● **Exercise goal**:
Reproduce verbatim the lines of the material below, starting at the line with "Gene list: NCI-H748" and ending at the line with "ARTN DMAP1 B4GALT2", both inclusive; skip the rest.

● **Supplied material**:

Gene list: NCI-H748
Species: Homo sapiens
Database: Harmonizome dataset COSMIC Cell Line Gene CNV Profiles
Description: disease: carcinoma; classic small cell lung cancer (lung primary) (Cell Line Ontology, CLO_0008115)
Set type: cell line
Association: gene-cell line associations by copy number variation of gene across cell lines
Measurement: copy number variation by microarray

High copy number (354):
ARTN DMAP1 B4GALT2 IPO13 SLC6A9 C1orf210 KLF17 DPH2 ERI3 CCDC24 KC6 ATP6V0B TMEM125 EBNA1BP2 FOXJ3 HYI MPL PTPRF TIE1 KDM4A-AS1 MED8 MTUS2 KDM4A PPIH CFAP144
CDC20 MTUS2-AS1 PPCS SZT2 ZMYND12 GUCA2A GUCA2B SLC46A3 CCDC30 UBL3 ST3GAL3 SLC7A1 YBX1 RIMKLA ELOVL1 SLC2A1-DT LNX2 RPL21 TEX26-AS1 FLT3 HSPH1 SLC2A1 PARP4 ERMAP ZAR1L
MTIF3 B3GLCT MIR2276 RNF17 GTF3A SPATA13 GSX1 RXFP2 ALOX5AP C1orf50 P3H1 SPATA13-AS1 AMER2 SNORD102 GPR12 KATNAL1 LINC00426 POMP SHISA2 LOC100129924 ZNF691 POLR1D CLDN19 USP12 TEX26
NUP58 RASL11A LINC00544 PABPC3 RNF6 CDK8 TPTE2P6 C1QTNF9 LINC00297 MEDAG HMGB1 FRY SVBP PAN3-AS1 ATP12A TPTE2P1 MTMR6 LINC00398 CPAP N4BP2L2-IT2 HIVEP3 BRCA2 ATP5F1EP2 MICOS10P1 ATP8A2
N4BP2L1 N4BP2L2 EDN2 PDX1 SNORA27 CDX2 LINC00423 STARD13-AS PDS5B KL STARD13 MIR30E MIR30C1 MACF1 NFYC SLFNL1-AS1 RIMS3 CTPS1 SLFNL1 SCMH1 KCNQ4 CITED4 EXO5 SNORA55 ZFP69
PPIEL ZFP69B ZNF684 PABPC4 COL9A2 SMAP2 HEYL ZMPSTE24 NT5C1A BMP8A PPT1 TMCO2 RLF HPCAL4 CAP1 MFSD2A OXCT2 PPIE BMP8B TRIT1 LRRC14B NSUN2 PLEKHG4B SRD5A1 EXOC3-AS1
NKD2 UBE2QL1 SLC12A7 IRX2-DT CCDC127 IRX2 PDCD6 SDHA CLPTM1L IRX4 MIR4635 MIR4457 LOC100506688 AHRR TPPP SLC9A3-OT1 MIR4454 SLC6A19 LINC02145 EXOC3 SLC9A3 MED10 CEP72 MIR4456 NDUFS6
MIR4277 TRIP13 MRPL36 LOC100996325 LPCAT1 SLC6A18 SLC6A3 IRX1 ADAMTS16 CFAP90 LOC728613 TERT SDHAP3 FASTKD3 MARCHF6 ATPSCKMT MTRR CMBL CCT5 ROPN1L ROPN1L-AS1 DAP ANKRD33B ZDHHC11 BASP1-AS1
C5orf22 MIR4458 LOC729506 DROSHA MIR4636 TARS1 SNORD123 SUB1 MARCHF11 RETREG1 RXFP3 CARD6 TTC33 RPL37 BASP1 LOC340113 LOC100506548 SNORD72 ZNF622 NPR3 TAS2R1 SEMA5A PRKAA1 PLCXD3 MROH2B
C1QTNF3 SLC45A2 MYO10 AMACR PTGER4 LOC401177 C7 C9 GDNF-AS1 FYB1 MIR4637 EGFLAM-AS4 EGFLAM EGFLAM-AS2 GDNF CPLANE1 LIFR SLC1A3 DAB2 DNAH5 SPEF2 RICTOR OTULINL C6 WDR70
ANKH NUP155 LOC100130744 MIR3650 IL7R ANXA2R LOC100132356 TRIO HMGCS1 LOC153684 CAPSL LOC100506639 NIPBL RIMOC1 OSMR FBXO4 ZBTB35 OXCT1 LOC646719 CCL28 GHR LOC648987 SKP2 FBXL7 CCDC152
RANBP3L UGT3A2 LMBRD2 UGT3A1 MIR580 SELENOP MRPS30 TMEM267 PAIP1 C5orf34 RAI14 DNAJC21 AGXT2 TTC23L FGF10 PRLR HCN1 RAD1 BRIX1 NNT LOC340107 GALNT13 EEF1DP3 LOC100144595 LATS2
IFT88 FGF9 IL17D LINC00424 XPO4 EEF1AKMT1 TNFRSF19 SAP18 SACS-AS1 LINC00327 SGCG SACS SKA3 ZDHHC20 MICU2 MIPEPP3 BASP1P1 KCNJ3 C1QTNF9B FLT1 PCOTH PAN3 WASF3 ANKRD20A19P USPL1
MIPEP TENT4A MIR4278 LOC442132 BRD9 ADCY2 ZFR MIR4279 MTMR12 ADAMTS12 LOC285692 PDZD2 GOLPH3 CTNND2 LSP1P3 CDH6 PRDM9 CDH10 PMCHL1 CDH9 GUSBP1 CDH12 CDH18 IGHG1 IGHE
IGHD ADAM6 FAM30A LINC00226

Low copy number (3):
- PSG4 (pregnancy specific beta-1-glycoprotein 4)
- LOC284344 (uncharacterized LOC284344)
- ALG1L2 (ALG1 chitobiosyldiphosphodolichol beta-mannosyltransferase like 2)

---

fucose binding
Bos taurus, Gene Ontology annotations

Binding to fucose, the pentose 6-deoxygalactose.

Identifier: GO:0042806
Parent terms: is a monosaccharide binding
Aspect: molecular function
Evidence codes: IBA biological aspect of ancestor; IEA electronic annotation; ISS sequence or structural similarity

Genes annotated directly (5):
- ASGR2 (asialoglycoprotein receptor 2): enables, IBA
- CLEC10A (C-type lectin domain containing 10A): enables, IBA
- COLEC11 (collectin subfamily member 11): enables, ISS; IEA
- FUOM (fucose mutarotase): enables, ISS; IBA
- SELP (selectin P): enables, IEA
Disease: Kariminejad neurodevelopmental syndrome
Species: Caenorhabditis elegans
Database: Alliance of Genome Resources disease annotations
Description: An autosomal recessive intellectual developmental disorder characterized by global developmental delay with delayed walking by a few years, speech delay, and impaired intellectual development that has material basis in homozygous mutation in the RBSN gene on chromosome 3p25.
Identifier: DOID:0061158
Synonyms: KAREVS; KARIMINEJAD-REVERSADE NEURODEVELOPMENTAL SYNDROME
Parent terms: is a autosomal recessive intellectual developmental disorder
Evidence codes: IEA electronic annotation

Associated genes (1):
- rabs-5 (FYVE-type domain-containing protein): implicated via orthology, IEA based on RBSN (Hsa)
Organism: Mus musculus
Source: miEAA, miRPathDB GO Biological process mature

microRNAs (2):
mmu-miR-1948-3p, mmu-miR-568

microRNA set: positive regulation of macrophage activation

...

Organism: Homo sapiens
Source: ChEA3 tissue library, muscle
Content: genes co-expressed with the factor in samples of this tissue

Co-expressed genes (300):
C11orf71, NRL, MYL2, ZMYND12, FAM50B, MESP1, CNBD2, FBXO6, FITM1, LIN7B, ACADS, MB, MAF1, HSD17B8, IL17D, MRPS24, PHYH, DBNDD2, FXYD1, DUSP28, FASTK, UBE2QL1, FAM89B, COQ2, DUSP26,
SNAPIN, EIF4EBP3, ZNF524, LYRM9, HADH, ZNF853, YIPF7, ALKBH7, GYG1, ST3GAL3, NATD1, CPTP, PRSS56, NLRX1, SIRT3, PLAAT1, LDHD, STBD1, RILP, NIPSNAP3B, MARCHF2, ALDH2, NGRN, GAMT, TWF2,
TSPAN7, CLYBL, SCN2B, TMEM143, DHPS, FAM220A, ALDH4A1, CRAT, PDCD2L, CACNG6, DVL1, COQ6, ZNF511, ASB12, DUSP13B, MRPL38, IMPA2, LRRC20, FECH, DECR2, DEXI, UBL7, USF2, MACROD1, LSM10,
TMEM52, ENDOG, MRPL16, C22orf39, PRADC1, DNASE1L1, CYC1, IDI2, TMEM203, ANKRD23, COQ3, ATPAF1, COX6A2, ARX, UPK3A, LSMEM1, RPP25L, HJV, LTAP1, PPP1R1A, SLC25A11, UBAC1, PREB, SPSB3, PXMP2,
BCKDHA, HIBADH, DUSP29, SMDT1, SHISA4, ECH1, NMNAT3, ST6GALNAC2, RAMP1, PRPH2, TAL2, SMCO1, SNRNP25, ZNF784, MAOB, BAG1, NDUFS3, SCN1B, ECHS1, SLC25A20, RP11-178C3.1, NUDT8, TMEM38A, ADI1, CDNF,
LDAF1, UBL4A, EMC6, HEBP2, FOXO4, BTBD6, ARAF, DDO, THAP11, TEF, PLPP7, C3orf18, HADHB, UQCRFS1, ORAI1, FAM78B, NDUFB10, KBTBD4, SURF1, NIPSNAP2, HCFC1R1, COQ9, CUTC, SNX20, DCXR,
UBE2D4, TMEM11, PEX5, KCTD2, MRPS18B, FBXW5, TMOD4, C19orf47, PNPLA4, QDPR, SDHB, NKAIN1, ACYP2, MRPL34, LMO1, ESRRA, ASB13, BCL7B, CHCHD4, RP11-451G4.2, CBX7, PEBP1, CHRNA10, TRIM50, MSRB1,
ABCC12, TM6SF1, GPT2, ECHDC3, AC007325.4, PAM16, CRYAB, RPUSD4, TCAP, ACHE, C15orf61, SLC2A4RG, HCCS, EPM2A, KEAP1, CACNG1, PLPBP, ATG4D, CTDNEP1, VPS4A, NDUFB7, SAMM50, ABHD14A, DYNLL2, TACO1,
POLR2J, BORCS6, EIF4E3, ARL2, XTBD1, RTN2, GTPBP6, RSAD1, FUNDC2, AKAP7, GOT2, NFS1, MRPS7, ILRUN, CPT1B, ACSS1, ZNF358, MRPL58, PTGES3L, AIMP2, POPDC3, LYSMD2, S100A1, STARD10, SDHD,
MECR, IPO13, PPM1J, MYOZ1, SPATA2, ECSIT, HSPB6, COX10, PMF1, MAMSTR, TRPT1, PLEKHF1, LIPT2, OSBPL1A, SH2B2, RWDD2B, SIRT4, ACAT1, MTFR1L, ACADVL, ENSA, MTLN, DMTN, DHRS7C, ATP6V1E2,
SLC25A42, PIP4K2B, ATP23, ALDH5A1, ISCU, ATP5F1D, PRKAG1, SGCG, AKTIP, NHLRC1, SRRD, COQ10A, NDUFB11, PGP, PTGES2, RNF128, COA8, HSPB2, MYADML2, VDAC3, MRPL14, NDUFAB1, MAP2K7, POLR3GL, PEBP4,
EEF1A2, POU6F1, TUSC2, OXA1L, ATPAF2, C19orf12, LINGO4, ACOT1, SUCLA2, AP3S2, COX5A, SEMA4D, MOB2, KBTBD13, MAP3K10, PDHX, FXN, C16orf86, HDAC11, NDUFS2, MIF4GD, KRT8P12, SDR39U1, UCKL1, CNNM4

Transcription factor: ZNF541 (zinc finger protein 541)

● **Output**:
Gene list: NCI-H748
Species: Homo sapiens
Database: Harmonizome dataset COSMIC Cell Line Gene CNV Profiles
Description: disease: carcinoma; classic small cell lung cancer (lung primary) (Cell Line Ontology, CLO_0008115)
Set type: cell line
Association: gene-cell line associations by copy number variation of gene across cell lines
Measurement: copy number variation by microarray

High copy number (354):
ARTN DMAP1 B4GALT2 IPO13 SLC6A9 C1orf210 KLF17 DPH2 ERI3 CCDC24 KC6 ATP6V0B TMEM125 EBNA1BP2 FOXJ3 HYI MPL PTPRF TIE1 KDM4A-AS1 MED8 MTUS2 KDM4A PPIH CFAP144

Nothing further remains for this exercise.